The catalyst may be a homogeneous catalyst, heterogeneous catalyst or combination thereof. The catalyst may be a homogeneous catalyst dissolved, mixed with or entrained with the epoxide and/or with or without solvent. The catalyst may be a heterogeneous catalyst. The heterogeneous catalyst may be present as a particle in the liquid reactant (slurry) prior to insertion into the reactor. The heterogenous catalyst that is anchored to a support, which may be used as the packing in a plug flow reactor. As an illustration, the heterogeneous catalyst may be supported catalyst useful in the carbonylation of epoxides or lactones such as described in copending application PCT/US2020/044013 incorporated herein by reference. The support may be a porous ceramic such as a packing bead described above and, in an embodiment, may be a zeolite such as described in paragraph 36 of said copending application incorporated herein by reference, silica, titania, silver (e.g., silver in clay binder). Other exemplary catalysts for carbonylation of epoxides or lactones are described in U.S. Pat. Nos. 6,852,865 and 9,327,280 and U.S. Pat. Appl. Nos. 2005/0014977 and 2007/0213524 each incorporated herein by reference.

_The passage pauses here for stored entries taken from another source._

Organism: Elaeis guineensis
Source: MapMan bin assignment (PLAZA 5.0)

Genes assigned to this bin (3):
- p5.00_sc00006_p0236
- p5.00_sc00034_p0062
- p5.00_sc00272_p0017

MapMan bin: Cell wall organisation > hemicellulose > xylan > modification and degradation > glucuronoxylan 4-O-methyltransferase
Identifier: 21.2.2.2.3
Parent terms: is a Cell wall organisation > hemicellulose > xylan > modification and degradation
Oxidative Phosphorylation in Frateuria terrea CGMCC 1 7053
Subsystem of EMBL GEMs Frateuria terrea CGMCC 1 7053, a genome-scale metabolic model of Frateuria terrea CGMCC 1 7053. It holds 14 reactions and 26 genes.
The model file names no subsystems; reactions are grouped by the subsystem or pathway that their identifiers have in BiGG, VMH, KEGG or MetaCyc.

- ADP [cytosol] + Phosphate [cytosol] + 4 H+ [periplasm] → ATP [cytosol] + 3 H+ [cytosol] + H2O [cytosol]. ATP synthase (four protons for one ATP) (periplasm) (EC 3.6.3.14), encoded by WP_056390773.1 and WP_091335041.1 and WP_091335045.1 and WP_091335048.1 and WP_091335051.1 and WP_091335053.1 and WP_091335055.1 and WP_091335058.1.
- ATP [cytosol] + H2O [cytosol] + Calcium [extracellular space] → ADP [cytosol] + Calcium [cytosol] + H+ [cytosol] + Phosphate [cytosol]. Calcium transport via ABC system (EC 3.6.3.8), encoded by WP_091335729.1.
- 2 H+ [cytosol] + 0.5 O2 [cytosol] + Ubiquinol-8 [cytosol] → H2O [cytosol] + Ubiquinone-8 [cytosol] + 2 H+ [periplasm]. Cytochrome oxidase bd (ubiquinol-8: 2 protons) (periplasm), encoded by WP_091334554.1 and WP_091334556.1.
- Ubiquinone-8 [cytosol] + D-Glucose [extracellular space] + H2O [extracellular space] → Ubiquinol-8 [cytosol] + D-Gluconate [extracellular space] + H+ [extracellular space]. Glucose dehydrogenase (ubiquinone-8 as acceptor), encoded by WP_091336207.1.
- Ubiquinone-8 [cytosol] + D-Glucose [periplasm] + H2O [periplasm] → Ubiquinol-8 [cytosol] + D-Gluconate [periplasm] + H+ [periplasm]. Glucose dehydrogenase (ubiquinone-8 as acceptor) (periplasm), encoded by WP_091334308.1 or WP_091336207.1 or WP_091340416.1.
- H+ + Menaquinone 8 + NADH → Menaquinol 8 + NAD+ in the cytosol. NADH dehydrogenase (menaquinone-8 & 0 protons), encoded by WP_091334818.1 or WP_091339095.1.
- H+ + NADH + Ubiquinone-8 → NAD+ + Ubiquinol-8 in the cytosol. NADH dehydrogenase (ubiquinone-8 ), encoded by WP_091334818.1.
- H+ + NADPH + Ubiquinone-8 → NADP+ + Ubiquinol-8 in the cytosol. NADPH Quinone Reductase (Ubiquinone-8), encoded by WP_091338893.1.
- H+ + Menaquinone 8 + NADPH → Menaquinol 8 + NADP+ in the cytosol. NADPH Quinone Reductase (Menaquinone-8), encoded by WP_091339095.1.
- NAD+ + NADPH → NADH + NADP+ in the cytosol. NAD transhydrogenase (EC 1.6.1.3), encoded by WP_091339116.1 and WP_091339118.1 and WP_091339124.1.
- H+ + NADPH + Ubiquinone → NADP+ + Ubiquinol in the cytosol. QRr, encoded by WP_091337235.1.
- H+ + NADPH + Oxidized thioredoxin → NADP+ + Reduced thioredoxin in the cytosol. Thioredoxin reductase (NADPH) (EC 1.8.1.9), encoded by WP_091334302.1 or WP_091335698.1 or WP_091337103.1 or WP_091339003.1 or (WP_091334302.1 and WP_091335698.1) or (WP_091335632.1 and WP_091335698.1).
- 2-Demethylmenaquinol 8 [cytosol] + Dimethyl sulfoxide [extracellular space] → 2-Demethylmenaquinone 8 [cytosol] + Dimethyl sulfide [extracellular space] + H2O [extracellular space]. Dimethyl sulfoxide reductase (Demethylmenaquinol 8), no gene assigned.
- 2-Demethylmenaquinone 8 + H+ + NADH → 2-Demethylmenaquinol 8 + NAD+ in the cytosol. NADH dehydrogenase (demethylmenaquinone-8 & 0 protons), encoded by WP_091334818.1.

Genes: WP_056390773.1, WP_091335041.1, WP_091335045.1, WP_091335048.1, WP_091335051.1, WP_091335053.1, WP_091335055.1, WP_091335058.1, WP_091335729.1, WP_091334554.1, WP_091334556.1, WP_091336207.1, WP_091334308.1, WP_091340416.1, WP_091334818.1, WP_091339095.1, WP_091338893.1, WP_091339116.1, WP_091339118.1, WP_091339124.1, WP_091337235.1, WP_091334302.1, WP_091335698.1, WP_091337103.1, WP_091339003.1, WP_091335632.1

The catalyst desirably is a homogeneous metal carbonyl catalyst. The metal carbonyl catalyst may be represented by [QMy(CO)w]x where: Q is any ligand; M is a metal atom; y is an integer from 1 to 6 inclusive; w is a number that renders the metal carbonyl stable; and x is an integer from −3 to +3 inclusive. M may be Ti, Cr, Mn, Fe, Ru, Co., Rh, Ni, Pd, Cu, Zn, Al, Ga or In and desirably Co. The metal carbonyl catalyst may be anionic and further comprised of a cationic Lewis acid. The cationic Lewis acid may be a metal complex represented by [MT(L)b]c+, where, M′ is a metal; each L is a ligand; b is an integer of 1 to 6; c is 1, 2, or 3; and where, if more than one L is present, each L may be the same or different. The ligand L may be a dianionic tetradentate ligand. The dianionic tetradentate ligand may be a porphyrin derivative, salen derivative, dibenzotetramethyltetraaza 14 annulene (“TMTAA) derivative; phthalocyaninate derivative, derivative of the Trost ligand or combination thereof. Desirably, the dianionic tetradentate ligand is a porphyrin derivative. M′ may be a translation metal or group 13 metal. Desirably, M′ may be aluminum, chromium, indium, gallium or combination thereof and in particular M′ is aluminum, chromium or combination thereof.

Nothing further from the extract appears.